The drawing of FIG. 8 depicts an operation of a 90 degree arm assembly and operator system 22a in a diagonal shading. The drawing also depicts an operation of a 180 degree arm assembly and operator system 22b in a dotted shading. The arm assemblies are shown with counterweights installed. The 180 degree arm assembly and operator system 22b as depicted includes a bolt together design and two curved arms. An arm mounting of the 180 degree arm assembly and operator system 22b can be about five (5) inches closer to the roadway as compared to a centerline of the 90 degree design. Further, an arm mounting location of the 180 degree design can be nineteen (19) to twenty (20) inches as compared to a centerline of the 90 degree design.
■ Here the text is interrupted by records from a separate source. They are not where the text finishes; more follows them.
6. 7-methyl-3-oxo-octanoyl-ACPNADP+ oxidoreductase, EC 1.1.1.100
   7-methyl-3-oxo-octanoyl-ACP + H+ + NADPH ⇌ 7-methyl-3-hydroxy-octanoyl-ACP + NADP+  (cytosol)
   MetaNetX MNXR27663

7. 7-methyl-3-hydroxy-octanoyl-ACP hydro-lyase, EC 4.2.1.59
   7-methyl-3-hydroxy-octanoyl-ACP → 7-methyl-trans-oct-2-enoyl-ACP + H2O  (cytosol)
   MetaNetX MNXR27664

8. 7-methyl-trans-oct-2-enoyl-ACPNAD+ oxidoreductase (A-specific), EC 1.3.1.9
   7-methyl-trans-oct-2-enoyl-ACP + H+ + NADH → 7-methyl-octanoyl-ACP + NAD+  (cytosol)
   MetaNetX MNXR27714

9. 7-methyl-octanoyl-ACPmalonyl-[acyl-carrier-protein] C-acyltransferase (decarboxylating), EC 2.3.1.41
   7-methyl-octanoyl-ACP + H+ + Malonyl-[acyl-carrier protein] → 9-methyl-3-oxo-decanoyl-ACP + acyl carrier protein + CO2  (cytosol)
   MetaNetX MNXR47563

10. 9-methyl-3-oxo-decanoyl-ACPNADP+ oxidoreductase, EC 1.1.1.100
   9-methyl-3-oxo-decanoyl-ACP + H+ + NADPH ⇌ 9-methyl-3-hydroxy-decanoyl-ACP + NADP+  (cytosol)
   MetaNetX MNXR27667

11. 9-methyl-3-hydroxy-decanoyl-ACP hydro-lyase, EC 4.2.1.59
   9-methyl-3-hydroxy-decanoyl-ACP → 9-methyl-trans-dec-2-enoyl-ACP + H2O  (cytosol)
   MetaNetX MNXR27668

12. 9mtdec2eACP[c][e]:nad[c]P+ oxidoreductase (A-specific, EC 1.3.1.10
   9-methyl-trans-dec-2-enoyl-ACP + H+ + NADPH → 9-methyl-decanoyl-ACP + NADP+  (cytosol)
   MetaNetX MNXR27669

13. 9-methyl-decanoyl-ACPmalonyl-[acyl-carrier-protein] C-acyltransferase (decarboxylating), EC 2.3.1.41
   9-methyl-decanoyl-ACP + H+ + Malonyl-[acyl-carrier protein] → 11-methyl-3-oxo-dodecanoyl-ACP + acyl carrier protein + CO2  (cytosol)
   MetaNetX MNXR47564

14. 11-methyl-3-oxo-dodecanoyl-ACPNADP+ oxidoreductase, EC 1.1.1.100
   11-methyl-3-oxo-dodecanoyl-ACP + H+ + NADPH ⇌ 11-methyl-3-hydroxy-dodecanoyl-ACP + NADP+  (cytosol)
   MetaNetX MNXR27671

15. 11-methyl-3-hydroxy-dodecanoyl-ACP hydro-lyase, EC 4.2.1.59
   11-methyl-3-hydroxy-dodecanoyl-ACP → 11-methyl-trans-dodec-2-enoyl-ACP + H2O  (cytosol)
   MetaNetX MNXR27672

16. 11mtddec2eACP[c][e]:nad[c]P+ oxidoreductase (A-specific), EC 1.3.1.10
   11-methyl-trans-dodec-2-enoyl-ACP + H+ + NADPH → 11-methyl-dodecanoyl-ACP + NADP+  (cytosol)
   MetaNetX MNXR27673

17. 11-methyl-dodecanoyl-ACPmalonyl-[acyl-carrier-protein] C-acyltransferase (decarboxylating), EC 2.3.1.41
   11-methyl-dodecanoyl-ACP + H+ + Malonyl-[acyl-carrier protein] → 13-methyl-3-oxo-tetra-decanoyl-ACP + acyl carrier protein + CO2  (cytosol)
   MetaNetX MNXR47565

18. 13-methyl-3-oxo-tetra-decanoyl-ACPNADP+ oxidoreductase, EC 1.1.1.100
   13-methyl-3-oxo-tetra-decanoyl-ACP + H+ + NADPH ⇌ 13-methyl-3-hydroxy-tetra-decanoyl-ACP + NADP+  (cytosol)
   MetaNetX MNXR27675

19. 13-methyl-3-hydroxy-tetra-decanoyl-ACP hydro-lyase, EC 4.2.1.59
   13-methyl-3-hydroxy-tetra-decanoyl-ACP → 13-methyl-trans-tetra-dec-2-enoyl-ACP + H2O  (cytosol)
   MetaNetX MNXR27676

20. 13-methyl-trans-tetra-dec-2-enoyl-ACPNAD+ oxidoreductase (A-specific), EC 1.3.1.9
   13-methyl-trans-tetra-dec-2-enoyl-ACP + H+ + NADH → 13-methyl-tetra-decanoyl-ACP + NAD+  (cytosol)
   MetaNetX MNXR27717

21. 13-methyl-tetra-decanoyl-ACPmalonyl-[acyl-carrier-protein] C-acyltransferase (decarboxylating), EC 2.3.1.41
   13-methyl-tetra-decanoyl-ACP + H+ + Malonyl-[acyl-carrier protein] → 15-methyl-3-oxo-hexa-decanoyl-ACP + acyl carrier protein + CO2  (cytosol)
   MetaNetX MNXR47566

22. 15-methyl-3-oxo-hexa-decanoyl-ACPNADP+ oxidoreductase, EC 1.1.1.100
   15-methyl-3-oxo-hexa-decanoyl-ACP + H+ + NADPH ⇌ 15-methyl-3-hydroxy-hexa-decanoyl-ACP + NADP+  (cytosol)
   MetaNetX MNXR27679

23. 15-methyl-3-hydroxy-hexa-decanoyl-ACP hydro-lyase, EC 4.2.1.59
   15-methyl-3-hydroxy-hexa-decanoyl-ACP → 15-methyl-trans-hexa-dec-2-enoyl-ACP + H2O  (cytosol)
   MetaNetX MNXR27680

24. 15mtpalm2eACP[c][e]:nad[c]P+ oxidoreductase (A-specific), EC 1.3.1.10
   15-methyl-trans-hexa-dec-2-enoyl-ACP + H+ + NADPH → 15-methyl-hexa-decanoyl-ACP + NADP+  (cytosol)
   MetaNetX MNXR27681

25. 4-methyl-3-oxo-hexanoyl-ACPmalonyl-[acyl-carrier-protein] C-acyltransferase (decarboxylating), EC 2.3.1.41
   2-methylbutanoyl-ACP,2-methylbutyryl-ACP + H+ + Malonyl-[acyl-carrier protein] → 4-methyl-3-oxo-hexanoyl-ACP + acyl carrier protein + CO2  (cytosol)
   MetaNetX MNXR47554

26. 4-methyl-3-oxo-hexanoyl-ACPNADP+ oxidoreductase, EC 1.1.1.100
   4-methyl-3-oxo-hexanoyl-ACP + H+ + NADPH ⇌ 4-methyl-3-hydroxy-hexanoyl-ACP + NADP+  (cytosol)
   MetaNetX MNXR27634

27. 4-methyl-3-hydroxy-hexanoyl-ACP hydro-lyase, EC 4.2.1.59
   4-methyl-3-hydroxy-hexanoyl-ACP → 4-methyl-trans-hex-2-enoyl-ACP + H2O  (cytosol)
   MetaNetX MNXR27635

28. 4-methyl-trans-hex-2-enoyl-ACPNAD+ oxidoreductase (A-specific), EC 1.3.1.9
   4-methyl-trans-hex-2-enoyl-ACP + H+ + NADH → 4-methyl-hexanoyl-ACP + NAD+  (cytosol)
   MetaNetX MNXR27707

29. 4-methyl-hexanoyl-ACPmalonyl-[acyl-carrier-protein] C-acyltransferase (decarboxylating), EC 2.3.1.41
   4-methyl-hexanoyl-ACP + H+ + Malonyl-[acyl-carrier protein] → 6-methyl-3-oxo-octanoyl-ACP + acyl carrier protein + CO2  (cytosol)
   MetaNetX MNXR47555

30. 6-methyl-3-oxo-octanoyl-ACPNADP+ oxidoreductase, EC 1.1.1.100
   6-methyl-3-oxo-octanoyl-ACP + H+ + NADPH ⇌ 6-methyl-3-hydroxy-octanoyl-ACP + NADP+  (cytosol)
   MetaNetX MNXR27638

31. 6-methyl-3-hydroxy-octanoyl-ACP hydro-lyase, EC 4.2.1.59
   6-methyl-3-hydroxy-octanoyl-ACP → 6-methyl-trans-oct-2-enoyl-ACP + H2O  (cytosol)
   MetaNetX MNXR27639

32. 6mtoct2eACP[c][e]:nad[c]P+ oxidoreductase (A-specific), EC 1.3.1.10
   6-methyl-trans-oct-2-enoyl-ACP + H+ + NADPH → 6-methyl-octanoyl-ACP + NADP+  (cytosol)
   MetaNetX MNXR27640

33. 6-methyl-octanoyl-ACPmalonyl-[acyl-carrier-protein] C-acyltransferase (decarboxylating), EC 2.3.1.41
   6-methyl-octanoyl-ACP + H+ + Malonyl-[acyl-carrier protein] → 8-methyl-3-oxo-decanoyl-ACP + acyl carrier protein + CO2  (cytosol)
   MetaNetX MNXR47556

34. 8-methyl-3-oxo-decanoyl-ACPNADP+ oxidoreductase, EC 1.1.1.100
   8-methyl-3-oxo-decanoyl-ACP + H+ + NADPH ⇌ 8-methyl-3-hydroxy-decanoyl-ACP + NADP+  (cytosol)
   MetaNetX MNXR27642

35. 8-methyl-3-hydroxy-decanoyl-ACP hydro-lyase, EC 4.2.1.59
   8-methyl-3-hydroxy-decanoyl-ACP → 8-methyl-trans-dec-2-enoyl-ACP + H2O  (cytosol)
   MetaNetX MNXR27643

36. 8-methyl-trans-dec-2-enoyl-ACPNAD+ oxidoreductase (A-specific), EC 1.3.1.9
   8-methyl-trans-dec-2-enoyl-ACP + H+ + NADH → 8-methyl-decanoyl-ACP + NAD+  (cytosol)
   MetaNetX MNXR27709

37. 8-methyl-decanoyl-ACPmalonyl-[acyl-carrier-protein] C-acyltransferase (decarboxylating), EC 2.3.1.41
   8-methyl-decanoyl-ACP + H+ + Malonyl-[acyl-carrier protein] → 10-methyl-3-oxo-dodecanoyl-ACP + acyl carrier protein + CO2  (cytosol)
   MetaNetX MNXR47557

38. 10-methyl-3-oxo-dodecanoyl-ACPNADP+ oxidoreductase, EC 1.1.1.100
   10-methyl-3-oxo-dodecanoyl-ACP + H+ + NADPH ⇌ 10-methyl-3-hydroxy-dodecanoyl-ACP + NADP+  (cytosol)
   MetaNetX MNXR27646

39. 10-methyl-3-hydroxy-dodecanoyl-ACP hydro-lyase, EC 4.2.1.59
   10-methyl-3-hydroxy-dodecanoyl-ACP → 10-methyl-trans-dodec-2-enoyl-ACP + H2O  (cytosol)
   MetaNetX MNXR27647

40. 10mtddec2eACP[c][e]:nad[c]P+ oxidoreductase (A-specific), EC 1.3.1.10
   10-methyl-trans-dodec-2-enoyl-ACP + H+ + NADPH → 10-methyl-dodecanoyl-ACP + NADP+  (cytosol)
   MetaNetX MNXR27648

41. 10-methyl-dodecanoyl-ACPmalonyl-[acyl-carrier-protein] C-acyltransferase (decarboxylating), EC 2.3.1.41
   10-methyl-dodecanoyl-ACP + H+ + Malonyl-[acyl-carrier protein] → 12-methyl-3-oxo-tetra-decanoyl-ACP + acyl carrier protein + CO2  (cytosol)
   MetaNetX MNXR47558

42. 12-methyl-3-oxo-tetra-decanoyl-ACPNADP+ oxidoreductase, EC 1.1.1.100
   12-methyl-3-oxo-tetra-decanoyl-ACP + H+ + NADPH ⇌ 12-methyl-3-hydroxy-tetra-decanoyl-ACP + NADP+  (cytosol)
   MetaNetX MNXR27650

43. 12-methyl-3-hydroxy-tetra-decanoyl-ACP hydro-lyase, EC 4.2.1.59
   12-methyl-3-hydroxy-tetra-decanoyl-ACP → 12-methyl-trans-tetra-dec-2-enoyl-ACP + H2O  (cytosol)
   MetaNetX MNXR27651

44. 12-methyl-trans-tetra-dec-2-enoyl-ACPNAD+ oxidoreductase (A-specific), EC 1.3.1.9
   12-methyl-trans-tetra-dec-2-enoyl-ACP + H+ + NADH → 12-methyl-tetra-decanoyl-ACP + NAD+  (cytosol)
   MetaNetX MNXR27711

45. 12-methyl-tetra-decanoyl-ACPmalonyl-[acyl-carrier-protein] C-acyltransferase (decarboxylating), EC 2.3.1.41
   12-methyl-tetra-decanoyl-ACP + H+ + Malonyl-[acyl-carrier protein] → 14-methyl-3-oxo-hexa-decanoyl-ACP + acyl carrier protein + CO2  (cytosol)
   MetaNetX MNXR47559

46. 14-methyl-3-oxo-hexa-decanoyl-ACPNADP+ oxidoreductase, EC 1.1.1.100
   14-methyl-3-oxo-hexa-decanoyl-ACP + H+ + NADPH ⇌ 14-methyl-3-hydroxy-hexa-decanoyl-ACP + NADP+  (cytosol)
   MetaNetX MNXR27654

47. 14-methyl-3-hydroxy-hexa-decanoyl-ACP hydro-lyase, EC 4.2.1.59
   14-methyl-3-hydroxy-hexa-decanoyl-ACP → 14-methyl-trans-hexa-dec-2-enoyl-ACP + H2O  (cytosol)
   MetaNetX MNXR27655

The device 100 or the device 200 can also include various washers, nuts, bolts, screws, bushings, and other fasteners 1a as can be appreciated.

The layout of the 180 degree arm of a device 200 for a warning or barrier gate shown in the dotted shading depicts that the operator system 22b can be mounted or oriented at about a 45 degree angle relative to the roadway, a side of the structure, a breakaway arm, or an orientation of an operator system of the 90 degree arm. In some aspects of the 180 degree arm assembly, the operator system 22b can activate a motor to cause rotation of a lift shaft, and move at least a part of the 180 degree arm assembly greater than 90 degrees along the lift shaft. In some examples, the operator system 22b will drive the motor for a defined period of time that is greater than a period of time required to drive a 90 degree arm from an open position to a closed position (or reciprocate the 90 degree arm between the open position and the closed position).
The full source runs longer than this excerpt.